Senin, 14 Juli 2025, menandai dimulainya program Sekolah Rakyat di 63 lokasi di seluruh Indonesia. Sebuah inisiatif ambisius dari pemerintah yang bertujuan memberikan pendidikan bagi anak-anak dari keluarga kurang mampu. Namun, program ini menuai kritik karena dianggap terburu-buru dan kurang kajian mendalam.
Harapan di Tengah Keterbatasan Ekonomi
Bagi Nur’aini (39) dari Padang, Sekolah Rakyat adalah harapan. Dengan penghasilan tak menentu sebagai tukang setrika, ia ingin anaknya, Cahaya Putri Wisabila (12), memiliki masa depan yang lebih baik. Hani Olivia Guterres (12) dari Kupang, meski sedih berpisah dari ibunya, Maria Novita Tefa (43), juga menaruh harapan besar. Sementara di Jakarta, Yulianah (35) melihat Sekolah Rakyat sebagai solusi pendidikan bagi anaknya, Dina Rostina (13).

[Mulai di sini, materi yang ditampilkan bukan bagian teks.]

MAR00357 | (8Z,11Z,14Z,17Z)-eicosatetraenoyl-CoA + AMP + PPi <=> ATP + CoA + omega-3-arachidonic acid | cytosol | 6.2.1.3 | ACSL4 or ACSBG1 or ACSL3 or ACSBG2 or SLC27A2 or ACSL1 or ACSL6 or ACSL5 or MEIKIN | -
MAR00361 | (5Z,8Z,11Z,14Z,17Z)-eicosapentaenoyl-CoA + AMP + PPi <=> ATP + CoA + EPA | cytosol | 6.2.1.3 | ACSL4 or ACSBG1 or ACSL3 or ACSBG2 or SLC27A2 or ACSL1 or ACSL6 or ACSL5 or MEIKIN | 10479480, 9784915, 10479480, 9784915
MAR00365 | (7Z,10Z,13Z,16Z,19Z)-docosapentaenoyl-CoA + AMP + PPi <=> ATP + CoA + DPA | cytosol | 6.2.1.3 | ACSL4 or ACSBG1 or ACSL3 or ACSBG2 or SLC27A2 or ACSL1 or ACSL6 or ACSL5 or MEIKIN | -
MAR00369 | (9Z,12Z,15Z,18Z,21Z)-TPA + ATP + CoA <=> (9Z,12Z,15Z,18Z,21Z)-tetracosapentaenoyl-CoA + AMP + PPi | cytosol | 6.2.1.3 | ACSL4 or ACSBG1 or ACSL3 or ACSBG2 or SLC27A2 or ACSL1 or ACSL6 or ACSL5 or MEIKIN | -
MAR00373 | (6Z,9Z,12Z,15Z,18Z,21Z)-THA + ATP + CoA <=> (6Z,9Z,12Z,15Z,18Z,21Z)-tetracosahexaenoyl-CoA + AMP + PPi | cytosol | 6.2.1.3 | ACSL4 or ACSBG1 or ACSL3 or ACSBG2 or SLC27A2 or ACSL1 or ACSL6 or ACSL5 or MEIKIN | 9784915, 9784915
MAR00377 | (4Z,7Z,10Z,13Z,16Z,19Z)-docosahexaenoyl-CoA + AMP + PPi <=> ATP + CoA + DHA | cytosol | 6.2.1.3 | ACSL4 or ACSBG1 or ACSL3 or ACSBG2 or SLC27A2 or ACSL1 or ACSL6 or ACSL5 or MEIKIN | -
MAR00381 | (11Z,14Z,17Z)-eicosatrienoic acid + ATP + CoA <=> (11Z,14Z,17Z)-eicosatrienoyl-CoA + AMP + PPi | cytosol | 6.2.1.3 | ACSL4 or ACSBG1 or ACSL3 or ACSBG2 or SLC27A2 or ACSL1 or ACSL6 or ACSL5 or MEIKIN | -
MAR00385 | 13,16,19-docosatrienoic acid + ATP + CoA <=> 13,16,19-docosatrienoyl-CoA + AMP + PPi | cytosol | 6.2.1.3 | ACSL4 or ACSBG1 or ACSL3 or ACSBG2 or SLC27A2 or ACSL1 or ACSL6 or ACSL5 or MEIKIN | -
MAR00389 | 10,13,16,19-docosatetraenoic acid + ATP + CoA <=> 10,13,16,19-docosatetraenoyl-CoA + AMP + PPi | cytosol | 6.2.1.3 | ACSL4 or ACSBG1 or ACSL3 or ACSBG2 or SLC27A2 or ACSL1 or ACSL6 or ACSL5 or MEIKIN | -
MAR00393 | 12,15,18,21-tetracosatetraenoic acid + ATP + CoA => 12,15,18,21-tetracosatetraenoyl-CoA + AMP + PPi | cytosol | 6.2.1.3 | ACSL4 or ACSBG1 or ACSL3 or ACSBG2 or SLC27A2 or ACSL1 or ACSL6 or ACSL5 or MEIKIN | - Closed in the default model.
MAR00397 | AMP + linoleoyl-CoA + PPi <=> ATP + CoA + linoleate | cytosol | 6.2.1.3 | ACSL4 or ACSBG1 or ACSL3 or ACSBG2 or SLC27A2 or ACSL1 or ACSL6 or ACSL5 or MEIKIN | 8584017
MAR00401 | AMP + gamma-linolenoyl-CoA + PPi <=> ATP + CoA + gamma-linolenate | cytosol | 6.2.1.3 | ACSL4 or ACSBG1 or ACSL3 or ACSBG2 or SLC27A2 or ACSL1 or ACSL6 or ACSL5 or MEIKIN | 8584017
MAR00405 | AMP + dihomo-gamma-linolenoyl-CoA + PPi <=> ATP + CoA + dihomo-gamma-linolenate | cytosol | 6.2.1.3 | ACSL4 or ACSBG1 or ACSL3 or ACSBG2 or SLC27A2 or ACSL1 or ACSL6 or ACSL5 or MEIKIN | -
MAR00409 | AMP + arachidonyl-CoA + PPi <=> arachidonate + ATP + CoA | cytosol | 6.2.1.3 | ACSL4 or ACSBG1 or ACSL3 or ACSBG2 or SLC27A2 or ACSL1 or ACSL6 or ACSL5 or MEIKIN | 8584017, 12525535, 11889465
MAR00413 | (7Z,10Z,13Z,16Z)-docosatetraenoyl-CoA + AMP + PPi <=> adrenic acid + ATP + CoA | cytosol | 6.2.1.3 | ACSL4 or ACSBG1 or ACSL3 or ACSBG2 or SLC27A2 or ACSL1 or ACSL6 or ACSL5 or MEIKIN | -
MAR00417 | (9Z,12Z,15Z,18Z)-TTA + ATP + CoA <=> (9Z,12Z,15Z,18Z)-tetracosatetraenoyl-CoA + AMP + PPi | cytosol | 6.2.1.3 | ACSL4 or ACSBG1 or ACSL3 or ACSBG2 or SLC27A2 or ACSL1 or ACSL6 or ACSL5 or MEIKIN | -
MAR00421 | (6Z,9Z,12Z,15Z,18Z)-TPA + ATP + CoA <=> (6Z,9Z,12Z,15Z,18Z)-tetracosapentaenoyl-CoA + AMP + PPi | cytosol | 6.2.1.3 | ACSL4 or ACSBG1 or ACSL3 or ACSBG2 or SLC27A2 or ACSL1 or ACSL6 or ACSL5 or MEIKIN | 10479480, 9784915, 10479480, 9784915
MAR00425 | (4Z,7Z,10Z,13Z,16Z)-DPA + ATP + CoA <=> (4Z,7Z,10Z,13Z,16Z)-docosapentaenoyl-CoA + AMP + PPi | cytosol | 6.2.1.3 | ACSL4 or ACSBG1 or ACSL3 or ACSBG2 or SLC27A2 or ACSL1 or ACSL6 or ACSL5 or MEIKIN | -
MAR00429 | (11Z,14Z)-eicosadienoic acid + ATP + CoA <=> (11Z,14Z)-eicosadienoyl-CoA + AMP + PPi | cytosol | 6.2.1.3 | ACSL4 or ACSBG1 or ACSL3 or ACSBG2 or SLC27A2 or ACSL1 or ACSL6 or ACSL5 or MEIKIN | -
MAR00433 | (13Z,16Z)-docosadienoic acid + ATP + CoA <=> (13Z,16Z)-docosadienoyl-CoA + AMP + PPi | cytosol | 6.2.1.3 | ACSL4 or ACSBG1 or ACSL3 or ACSBG2 or SLC27A2 or ACSL1 or ACSL6 or ACSL5 or MEIKIN | -
MAR00437 | 10,13,16-docosatrienoyl-CoA + AMP + PPi <=> 10,13,16-docosatriynoic acid + ATP + CoA | cytosol | 6.2.1.3 | ACSL4 or ACSBG1 or ACSL3 or ACSBG2 or SLC27A2 or ACSL1 or ACSL6 or ACSL5 or MEIKIN | -

Genes: ACSM3, ACSM2B, ACSM1, ACSM5, ACSM2A, ACSM4, ACSL4, ACSBG1, ACSL3, ACSBG2, SLC27A2, ACSL1, ACSL6, ACSL5, MEIKIN, ACOT2, ACOT4

Subsystem: Fatty acid activation (cytosolic)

Informasi yang Sampai ke Masyarakat
Informasi mengenai Sekolah Rakyat sampai ke masyarakat melalui berbagai cara. Ada yang melalui Dinas Sosial, pendamping Program Keluarga Harapan (PKH), bahkan petugas Sentra Efata. Meskipun demikian, banyak yang baru memahami detail program ini setelah didatangi langsung oleh petugas.
Konsep yang Dipertanyakan
Sekolah Rakyat menawarkan konsep asrama, kurikulum yang diklaim komprehensif, dan pelibatan TNI dalam pembentukan karakter. Namun, konsep ini memunculkan pertanyaan. Pengamat pendidikan menilai, Sekolah Rakyat dapat menciptakan segregasi sosial dan berdampak buruk pada psikologis anak. Stigma "sekolah orang miskin" juga menjadi kekhawatiran.

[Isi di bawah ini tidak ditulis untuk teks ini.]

Further reactions
(S)-3-Hydroxy-3-methylglutaryl-CoA <=> (R)-Mevalonate. (R)-Mevalonate + CoA + 2 NAD+ <=> (S)-3-Hydroxy-3-methylglutaryl-CoA + 2 NADH + 2 H+ (R02081, EC 1.1.1.88). Catalysed by hydroxymethylglutaryl-CoA reductase: SP70585_1765.
Protoporphyrin <=> Heme. Protoporphyrin + Fe2+ <=> Heme + 2 H+ (R00310, EC 4.98.1.1). Catalysed by protoporphyrin/coproporphyrin ferrochelatase: hemH (SP70585_1048).
2-Phosphoglycolate <=> Glycolate. 2-Phosphoglycolate + H2O <=> Glycolate + Orthophosphate (R01334, EC 3.1.3.18). Catalysed by phosphoglycolate phosphatase: SP70585_0167.
Glycine <=> L-Serine. 5,10-Methylenetetrahydrofolate + Glycine + H2O <=> Tetrahydrofolate + L-Serine (R00945, EC 2.1.2.1). Catalysed by glycine hydroxymethyltransferase: glyA (SP70585_1063).
Glycine <=> Ammonia. Glycine + Tetrahydrofolate + NAD+ <=> 5,10-Methylenetetrahydrofolate + Ammonia + CO2 + NADH + H+ (R01221, EC 1.4.1.27). Catalysed by dihydrolipoyl dehydrogenase: lpdA (SP70585_1213).
D-Fructose 6-phosphate <=> D-Mannose 6-phosphate. D-Mannose 6-phosphate <=> D-Fructose 6-phosphate (R00772, EC 5.3.1.8). Catalysed by mannose-6-phosphate isomerase: manA (SP70585_0782).
Anthraniloyl-CoA <=> 2-Methylquinolin-4-ol. Anthraniloyl-CoA + 2 Malonyl-CoA <=> 2-Methylquinolin-4-ol + 3 CO2 + 3 CoA (R12049, EC 2.3.1.-). Catalysed by acyl carrier protein: SP70585_0098, SP70585_0489.
Indoleglycerol phosphate <=> Indole. Indoleglycerol phosphate <=> Indole + D-Glyceraldehyde 3-phosphate (R02340, EC 4.2.1.20). Catalysed by tryptophan synthase alpha chain: trpA; tryptophan synthase beta chain: trpB.
L-Methionine <=> S-Adenosyl-L-methionine. Orthophosphate + Diphosphate + S-Adenosyl-L-methionine <=> ATP + L-Methionine + H2O (R00177, EC 2.5.1.6). Catalysed by S-adenosylmethionine synthetase: metK (SP70585_0806).
alpha-Isopropylmalate <=> 2-Isopropylmaleate. alpha-Isopropylmalate <=> 2-Isopropylmaleate + H2O (R03968, EC 4.2.1.33). Catalysed by 3-isopropylmalate/(R)-2-methylmalate dehydratase small subunit: SP70585_1318.
(2R,3S)-3-Isopropylmalate <=> 2-Isopropylmaleate. (2R,3S)-3-Isopropylmalate <=> 2-Isopropylmaleate + H2O (R04001, EC 4.2.1.33). Catalysed by 3-isopropylmalate/(R)-2-methylmalate dehydratase small subunit: SP70585_1318.
(2R,3S)-3-Isopropylmalate <=> (2S)-2-Isopropyl-3-oxosuccinate. (2R,3S)-3-Isopropylmalate + NAD+ <=> (2S)-2-Isopropyl-3-oxosuccinate + NADH + H+ (R04426, EC 1.1.1.85). Catalysed by 3-isopropylmalate dehydrogenase: leuB (SP70585_1320).
L-Arogenate <=> L-Phenylalanine. L-Arogenate <=> L-Phenylalanine + H2O + CO2 (R00691, EC 4.2.1.51). Catalysed by prephenate dehydratase: SP70585_1408.
trans,trans-Farnesyl diphosphate <=> di-trans,poly-cis-Undecaprenyl diphosphate. trans,trans-Farnesyl diphosphate + 8 Isopentenyl diphosphate <=> di-trans,poly-cis-Undecaprenyl diphosphate + 8 Diphosphate (R06447, EC 2.5.1.31). Catalysed by undecaprenyl diphosphate synthase: uppS (SP70585_0321).
Acyl-carrier protein + Malonyl-CoA <=> Malonyl-[acyl-carrier protein]. Malonyl-CoA + Acyl-carrier protein <=> CoA + Malonyl-[acyl-carrier protein] (R01626, EC 2.3.1.39). Catalysed by [acyl-carrier-protein] S-malonyltransferase: fabD (SP70585_0491).
Acetyl-CoA <=> Malonyl-CoA. ATP + Acetyl-CoA + HCO3- <=> ADP + Orthophosphate + Malonyl-CoA (R00742, EC 6.4.1.2). Catalysed by acetyl-CoA carboxylase, biotin carboxylase subunit: accC (SP70585_0496); acetyl-CoA carboxylase carboxyl transferase subunit alpha: accA (SP70585_0498); acetyl-CoA carboxylase carboxyl transferase subunit beta: accD (SP70585_0497); acetyl-CoA carboxylase biotin carboxyl carrier protein: accB (SP70585_0494).
Malonyl-CoA <=> Dodecanoyl-[acyl-carrier protein]. Malonyl-CoA + Acetyl-CoA <=> Dodecanoyl-[acyl-carrier protein] (R11671). Catalysed by 3-oxoacyl-[acyl-carrier protein] reductase: fabG (SP70585_0492), SP70585_0837; [acyl-carrier-protein] S-malonyltransferase: fabD.
Pyruvate <=> Phosphoenolpyruvate. ATP + Pyruvate <=> ADP + Phosphoenolpyruvate (R00200, EC 2.7.1.40). Catalysed by pyruvate kinase: pyk (SP70585_0936).
Pyruvate <=> Acetyl-CoA. Pyruvate + CoA + NAD+ <=> Acetyl-CoA + CO2 + NADH + H+ (R00209, EC 1.2.1.104). Catalysed by pyruvate dehydrogenase E1 component subunit alpha: SP70585_1216; pyruvate dehydrogenase E1 component subunit beta: SP70585_1215; dihydrolipoyl dehydrogenase: lpdA; pyruvate dehydrogenase E2 component (dihydrolipoyllysine-residue acetyltransferase): SP70585_1214.
Dimethylallyl diphosphate <=> tRNA containing 6-isopentenyladenosine. Dimethylallyl diphosphate + tRNA adenine <=> Diphosphate + tRNA containing 6-isopentenyladenosine (R01122, EC 2.5.1.75). Catalysed by tRNA dimethylallyltransferase: miaA (SP70585_0730).
(S)-2-Acetolactate <=> (R)-Acetoin. (S)-2-Acetolactate <=> (R)-Acetoin + CO2 (R02948, EC 4.1.1.5). Catalysed by acetolactate decarboxylase: budA (SP70585_1431).
L-Valine <=> 3-Methyl-2-oxobutanoic acid. L-Valine + Pyruvate <=> 3-Methyl-2-oxobutanoic acid + L-Alanine (R01215, EC 2.6.1.66). Catalysed by alanine-synthesizing transaminase: SP70585_2066.
2-Oxoglutarate <=> Succinyl-CoA. 2-Oxoglutarate + CoA + NAD+ <=> Succinyl-CoA + CO2 + NADH + H+ (R08549, EC 1.2.1.105). Catalysed by dihydrolipoyl dehydrogenase: lpdA.
L-Glutamate <=> L-Glutamyl 5-phosphate. ATP + L-Glutamate <=> ADP + L-Glutamyl 5-phosphate (R00239, EC 2.7.2.11). Catalysed by glutamate 5-kinase: proB (SP70585_0970).

The pathway described above: Biosynthesis of secondary metabolites - Streptococcus pneumoniae 70585 (serotype 5)
KEGG pathway snm01110
Class: Pathway map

Kenapa Bukan Sekolah Negeri?
Pemerintah berdalih, Sekolah Rakyat bukan sekadar gratis, tapi juga memenuhi kebutuhan personal siswa. Kurikulumnya pun berbeda, menggabungkan kurikulum nasional dengan metode dari berbagai sekolah unggulan. Pelibatan TNI bertujuan melatih kedisiplinan dan kemandirian.
Fasilitas yang Dijanjikan
Fasilitas yang dijanjikan cukup memadai: laptop, seragam, buku, makan tiga kali sehari, dan asrama. Namun, ada kekhawatiran mengenai kesiapan fasilitas dan kurangnya ruang untuk mencuci pakaian.
Kritik dan Kekhawatiran
Para pakar pendidikan menilai program ini gegabah dan minim kajian. Pelibatan TNI dan konsep asrama juga dipertanyakan efektivitasnya. Renovasi gedung untuk Sekolah Rakyat bahkan berdampak pada pemindahan siswa SLB, memicu kekhawatiran akan nasib pendidikan anak-anak berkebutuhan khusus.
Anggaran yang Fantastis
Pemerintah mengalokasikan anggaran Rp 1,19 triliun untuk Sekolah Rakyat tahun ajaran 2025/2026. Namun, banyak pihak menilai anggaran ini lebih baik dialokasikan untuk meningkatkan kualitas guru, membangun sekolah negeri, dan memastikan pendidikan yang inklusif bagi semua anak.
Sekolah Rakyat, dengan segala ambisinya, masih menyisakan banyak pertanyaan. Apakah program ini benar-benar mampu menjadi solusi pendidikan bagi anak-anak kurang mampu, atau justru menciptakan masalah baru? Waktu yang akan menjawab.